Well, finally some progress on a number of fronts. After what seems like a lifetime of dealing with government departments, we have finally managed to gather together all of the documents we need to submit our wedding dossier in France. I’ve got certificates of just about everything, translated, stamped, and sealed by government agencies I didn’t know existed.

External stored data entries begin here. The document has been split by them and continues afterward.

Regulon: pmrA regulon
Species: Pseudomonas aeruginosa PAO1
Database: Abasy Atlas
Regulator gene: PA4776, two-component regulator system response regulator PmrA

Activated targets (10):
- PA3559, nucleotide sugar dehydrogenase: strong evidence
- arnT (PA3556), 4-amino-4-deoxy-L-arabinose transferase: strong evidence
- pmrB (PA4777), two-component regulator system signal sensor kinase PmrB: strong evidence
- pmrA (PA4776), two-component regulator system response regulator PmrA: strong evidence
- arnC (PA3553), protein ArnC: strong evidence
- arnB (PA3552), UDP-4-amino-4-deoxy-L-arabinose--oxoglutarate aminotransferase: strong evidence
- arnA (PA3554), bifunctional UDP-glucuronic acid decarboxylase/UDP-4-amino-4-deoxy-L-arabinose formyltransferase: strong evidence
- arnF (PA3558), hypothetical protein: strong evidence
- arnE (PA3557), protein ArnE: strong evidence
- arnD (PA3555), protein ArnD: strong evidence
ACVR1+ACVR2B
Organism: Homo sapiens

Ligands in cell-cell communication lists:
- BMP5 (Bone morphogenetic protein 5): listed by CellChatDB (via LIANA), CellChatDB v2, CellPhoneDB (via LIANA), CellPhoneDB v5, ICELLNET (via LIANA), ICELLNET v2, LIANA consensus, OmniPath ligrecextra; BMP signalling; secreted signaling; KEGG: hsa04350; Signaling by BMP; ligand-receptor; Cytokine: TGF; stimulation; PMID 26893264, 22710174, 27481709
- BMP6 (Bone morphogenetic protein 6): listed by CellChatDB (via LIANA), CellChatDB v2, CellPhoneDB (via LIANA), CellPhoneDB v5, ICELLNET (via LIANA), ICELLNET v2, LIANA consensus, OmniPath ligrecextra; BMP signalling; secreted signaling; KEGG: hsa04350; Signaling by BMP; ligand-receptor; Cytokine: TGF; stimulation; PMID 26893264, 22710174, 27481709
- BMP7 (Bone morphogenetic protein 7): listed by CellChatDB (via LIANA), CellChatDB v2, CellPhoneDB (via LIANA), CellPhoneDB v5, ICELLNET (via LIANA), ICELLNET v2, LIANA consensus, OmniPath ligrecextra; BMP signalling; secreted signaling; KEGG: hsa04350; Signaling by BMP; ligand-receptor; Cytokine: TGF; stimulation; PMID 26893264, 22710174, 27481709
- BMP8A (Bone morphogenetic protein 8A): listed by CellChatDB (via LIANA), CellChatDB v2, CellPhoneDB (via LIANA), CellPhoneDB v5, ICELLNET (via LIANA), ICELLNET v2, LIANA consensus, OmniPath ligrecextra; BMP signalling; secreted signaling; KEGG: hsa04350; Signaling by BMP; ligand-receptor; Cytokine: TGF; stimulation; PMID 26893264, 22710174, 27481709
- BMP8B (Bone morphogenetic protein 8B): listed by CellChatDB (via LIANA), CellChatDB v2, ICELLNET (via LIANA), ICELLNET v2, LIANA consensus; BMP signalling; secreted signaling; KEGG: hsa04350; Cytokine: TGF; PMID 26893264, 27481709
- INHBA+INHBB: listed by CellPhoneDB (via LIANA), CellPhoneDB v5, LIANA consensus, OmniPath ligrecextra; Signaling by Inhibin/Activin; ligand-receptor; PMID 22710174
- INHA (Inhibin alpha chain): listed by CellPhoneDB v5, OmniPath ligrecextra; Signaling by Inhibin/Activin; ligand-receptor; PMID 22710174, 22991378
- BAMBI (BMP and activin membrane-bound inhibitor homolog): listed by OmniPath ligrecextra; inhibition
- INHA+INHBA: listed by OmniPath ligrecextra
- INHA+INHBB: listed by OmniPath ligrecextra
- INHBA (Inhibin beta A chain): listed by CellPhoneDB (via LIANA)
- INHBA+INHA: listed by CellPhoneDB v5; Signaling by Inhibin/Activin; ligand-receptor; PMID 22710174, 22991378
- INHBB (Inhibin beta B chain): listed by CellPhoneDB (via LIANA)
- INHBB+INHA: listed by CellPhoneDB v5; Signaling by Inhibin/Activin; ligand-receptor; PMID 22710174, 22991378
MNXR118114: RXN-1348.c

Reaction: NADH (MNXM10) + (E)-hex-2-enal (MNXM1369480) + H(+) (MNXM1) = (E)-hex-2-en-1-ol (MNXM1107750) + NAD(+) (MNXM8)
Mass and charge balanced.
Compounds:
- NADH (MNXM10; chebi:57945), C21H27N7O14P2, charge -2, SMILES NC(=O)C1=CN([C@@H]2O[C@H](COP(=O)([O-])OP(=O)([O-])OC[C@H]3O[C@@H](N4C=NC5=C4N=CN=C5N)[C@H](O)[C@@H]3O)[C@@H](O)[C@H]2O)C=CC1
- (E)-hex-2-enal (MNXM1369480; chebi:28913), C6H10O, charge 0, SMILES CCC/C=C/C=O
- H(+) (MNXM1; mnx:PROTON), H, charge 1, SMILES [H+]
- (E)-hex-2-en-1-ol (MNXM1107750; chebi:141205), C6H12O, charge 0, SMILES CCC/C=C/CO
- NAD(+) (MNXM8; chebi:57540), C21H26N7O14P2, charge -1, SMILES NC(=O)C1=CC=C[N+]([C@@H]2O[C@H](COP(=O)([O-])OP(=O)([O-])OC[C@H]3O[C@@H](N4C=NC5=C4N=CN=C5N)[C@H](O)[C@@H]3O)[C@@H](O)[C@H]2O)=C1

The same reaction in each source database:
- MetaCyc RXN-1348: (E)-2-hexenol + NAD+ = (E)-2-hexenal + NADH + H+
- Rhea 60988: (E)-hex-2-en-1-ol + NAD(+) = (E)-hex-2-enal + NADH + H(+)
- ModelSEED rxn19095 (RXN-1348.c): NAD + trans-2-hexenol = NADH + H+ + Leaf aldehyde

I’ve even got a Certificate of Celibacy (which is basically a certificate that says “this certificate doesn’t exist in the UK” – come on, with the highest teenage pregnancy rate in Europe you don’t think we issue many of these, right?)

So arrived back from a couple of glorious days in Paris – beautiful sunshine and warm, clear skies (all of which I only gazed through the office windows) to be greeted by three days of rain for our three-day weekend in the UK. We had a lovely meal on Thursday night at L’Etoile, a horrendously-overpriced restaurant with a great view of the Arc de Triumphe. I caught the Friday night Eurostar back to Ashford and reminded myself again how civilised rail travel can be.

Three rainy days later and it was off to Amsterdam, this time via London City airport and the comfort of a VLM Fokker 50 turbo-prop. The weather was windy and the ride was bumpy – I fly a lot, and this was the sort of “I think I might throw up a little bit” kind of bumpy. I managed to land in Amsterdam vomit-free, but not before I’d managed to spill my half my Coke down my shirt. I like to do big first impressions when I arrive in a new town.

The Hotel Pulitzer was lovely – loads of old townhouses all knocked into one. Just as well, too, as I didn’t see the outside of the hotel much in the four days I was in Amsterdam. The course went really well (must have been down to the quality tutoring!) and, with the exception of a few Germans who wanted to be spoon-fed the methodologies, was received with rave reviews. I left on Friday night totally shattered and arrived at Schiphol to discover that my flight had been cancelled.

It was chaos at the airport – despite having a fully-flexible ticket, they couldn’t seem to load me onto another flight. My passport was being passed between the check-out counters like a hot potato. After thirty minutes of phone calls, they finally managed to get me onto a flight.

How the Dutch are the tallest people in the world is beyond me. The food was, without exception, crap. I hardly ate anything in four days. Breakfast was reasonable enough, but lunch consisted of sandwiches so stingy that even the English seem generous and thin, watery soup that would discourage even young Oliver Twist from begging for more.

Dinner was a choice of meats in gloop, surrounded by vegetables in gloop and served with potatoes in gloop. I don’t know what the Dutch name for our dishes was, but I suspect it was something like Meet en Gloop met Karrets en Gloop. Bear in mind we were staying in a 5-star hotel and eating at (supposedly) some of the best restaurants in Amsterdam. The monotony was only broken up by the unexpectedly pleasant starters – Smooked Feesh en Gloop.

Enough about Dutch cuisine. Back home on Friday night for a beautiful, sunny weekend in Canterbury. Mowed the lawn and caught up with errands on Saturday, then spent the afternoon in the park. Sunday we took the Corvette out for a spin to the Duck Inn, a lovely country pub, where we sat in the garden and had a lovely pigeon breast salad (“PoopenShijtenBuurdBoobs met kein Gloopsaus” in Dutch), then headed back to the park for a few beers and some sunbathing.

Off to my new client this morning, and a chance to do some real client work for a change. So far, so good – watch this space!

* Please note: the Dutch translations in this entry may not be entirely accurate. I don’t actually speak Dutch.